The 37-year-old from St. Albert, Alta., has long been an avid reader of self-help books and admits to having beaten herself up over mistakes made on the field in the past. She has improved on that score over the years, drawing from coaches, sports psychologists and her own experiences.

That turned into the Mindful Project, developed in tandem with Bethel University professor Rachel Lindvall. The goal is to help focus more on positive thoughts while moving past negative ones.

Orlando loaned McLeod in August to Iceland’s Ungmennafelag Stjarnan through the end of its season, which has been slightly delayed due because of a recent increase in COVID-19 cases in the country.

“Other than that It’s been really wonderful, actually,” McLeod said. “It’s been nice to play a lot of games and regular training. And of course, Iceland is also very beautiful. It’s been nice on days off to go exploring and see more of the country.”

That include a recent scuba diving expedition between two tectonic plates.

“It was pretty awesome, actually. It was freezing but it was unbelievable,” she said with a laugh.

McLeod has a willing tour guide. Her partner Gunny Jonsdottir, a native of Iceland who used to play for Stjarnan, is on loan to Iceland’s Valur from the NWSL Utah Royals.

Valur won 3-0 when the two teams met last month.

The two had planned to visit Iceland together. With the NWSL playing a delayed, reduced schedule and Iceland showing low COVID numbers at the time, they decided to play out the season there.

“It’s really worked out. I’m really happy to be here,” McLeod said from Reykjavik.

She admits her Icelandic is “pretty horrible,” however.

“There are some sounds that just don’t exist in our language,” she said. “It’s a struggle sometimes.”

McLeod signed a one-year deal with the Pride ahead of the 2020 season with an option for an additional year.

She played in Europe before that, at Sweden’s FC Rosengard and Vaxjo DFF and Germany’s SC Sand and FF USV Jena. Prior to that, she had stints with the Houston Dash, Chicago Red Stars, Washington Freedom, Vancouver Whitecaps and Sweden’s Dalsjofors GolF.

McLeod had been slowed by a painful foot issue before joining Orlando. The injury, which kept her out of contention for last year’s World Cup in France, was initially thought to be plantar fasciitis. A specialist eventually diagnosed tarsal tunnel syndrome — a painful condition that sees swelling in the foot put pressure on the nerve.

“The feet are OK,” she said. “I have to accept I’m older and I just have to watch the amount of training I’m doing, recovering all the time … Quality over quantity is really important for where I’m at in my career, that’s for sure.”

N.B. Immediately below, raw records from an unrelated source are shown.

BiGGr 562_48252: Reactions with no subsystem (part 1 of 5)
Organism: Escherichia coli (genome 562.48252)
578 reactions and 251 genes.

1. Glycogen synthase (ADPGlc) (__Ecoli_panGEMs__GLCS1)
   ADP alpha-D-glucoside(2-) -> ADP(3-) + Glycogen + hydron  (cytosol)
   Genes: JPFDGIID_00321

2. Glycogen phosphorylase (__Ecoli_panGEMs__GLCP)
   Glycogen + phosphate -> D-glucopyranose 1-phosphate(2-)  (cytosol)
   Genes: JPFDGIID_00322 or JPFDGIID_00335

3. Maltodextrin phosphorylase (maltoheptaose) (__Ecoli_panGEMs__MLTP3)
   Maltoheptaose + phosphate <-> D-glucopyranose 1-phosphate(2-) + Maltohexaose  (cytosol)
   Genes: JPFDGIID_00335

4. Maltodextrin phosphorylase (maltohexaose) (__Ecoli_panGEMs__MLTP2)
   Maltohexaose + phosphate <-> D-glucopyranose 1-phosphate(2-) + Maltopentaose  (cytosol)
   Genes: JPFDGIID_00335

5. Maltodextrin glucosidase (maltopentaose) (__Ecoli_panGEMs__MLTG3)
   H2O + Maltopentaose -> D-glucopyranose + Maltotetraose  (cytosol)
   Genes: JPFDGIID_03521

6. Maltodextrin glucosidase (maltotetraose) (__Ecoli_panGEMs__MLTG2)
   H2O + Maltotetraose -> D-glucopyranose + Maltotriose  (cytosol)
   Genes: JPFDGIID_03521

7. Maltodextrin glucosidase (maltotriose) (__Ecoli_panGEMs__MLTG1)
   H2O + Maltotriose -> D-glucopyranose + maltose  (cytosol)
   Genes: JPFDGIID_03521

8. Amylomaltase (maltopentaose) (__Ecoli_panGEMs__AMALT3)
   maltose + Maltopentaose -> D-glucopyranose + Maltohexaose  (cytosol)
   Genes: JPFDGIID_00336

9. Maltodextrin glucosidase (maltohexaose) (__Ecoli_panGEMs__MLTG4)
   H2O + Maltohexaose -> D-glucopyranose + Maltopentaose  (cytosol)
   Genes: JPFDGIID_03521

10. Maltodextrin phosphorylase (maltopentaose) (__Ecoli_panGEMs__MLTP1)
   Maltopentaose + phosphate <-> D-glucopyranose 1-phosphate(2-) + Maltotetraose  (cytosol)
   Genes: JPFDGIID_00335

11. Amylomaltase (maltotetraose) (__Ecoli_panGEMs__AMALT2)
   maltose + Maltotetraose -> D-glucopyranose + Maltopentaose  (cytosol)
   Genes: JPFDGIID_00336

12. Amylomaltase (maltohexaose) (__Ecoli_panGEMs__AMALT4)
   maltose + Maltohexaose -> D-glucopyranose + Maltoheptaose  (cytosol)
   Genes: JPFDGIID_00336

13. Maltodextrin glucosidase (maltoheptaose) (__Ecoli_panGEMs__MLTG5)
   H2O + Maltoheptaose -> D-glucopyranose + Maltohexaose  (cytosol)
   Genes: JPFDGIID_03521

14. Amylomaltase (maltotriose) (__Ecoli_panGEMs__AMALT1)
   maltose + Maltotriose -> D-glucopyranose + Maltotetraose  (cytosol)
   Genes: JPFDGIID_00336

15. 1,4-alpha-glucan branching enzyme (glycogen -> bglycogen) (__Ecoli_panGEMs__GLBRAN2)
   Glycogen -> Branching glycogen  (cytosol)
   Genes: JPFDGIID_00318

16. Glycogen phosphorylase (__Ecoli_panGEMs__GLCP2)
   Branching glycogen + phosphate -> D-glucopyranose 1-phosphate(2-)  (cytosol)
   Genes: JPFDGIID_00335 or JPFDGIID_00322

17. 1,4-alpha-glucan branching enzyme (glycogen -> bglycogen) (__Ecoli_panGEMs__GLBRAN2:2)
   Branching glycogen -> Glycogen  (cytosol)
   Genes: JPFDGIID_00319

Her improved health was shown by the fact she was invited to the Canadian camp scheduled for this month in England, only to see it cancelled on the advice of health experts.

McLeod escaped the virus outbreak that kept Orlando out of this summer’s Challenge Cup in Utah. She says it was a challenging time, not only for the concerns over how widespread the contagion was with the team but also the constant demands of trying to stay safe.

“It was definitely a blow, but I’m proud of the girls (who went on to play in the league’s Fall Series). It’s been a bumpy road but this is a year of a lot of learning, for sure,” said McLeod, who did not test positive.

“Football means so much to me but at the end of the day you’ve got to put your health and safety first,” she added.

The Mindful Project started with an eye to children aged 6 to 12, then expanded to programs for sports clubs and adults.

McLeod calls it a program to empower users but also give them the tools to deal with anxiety and depression and outside pressures and “help them find who they are and have the strength to follow that.”

It is designed for group use with a mixture of different techniques, including guided meditation, breathing exercises, journalling, and art- and music-based exercises designed specifically for students and athletes.

McLeod, who is also an artist, musician and entrepreneur as well as an LGBT spokeswoman away from the soccer field, has won 118 caps for Canada, with 45 clean sheets.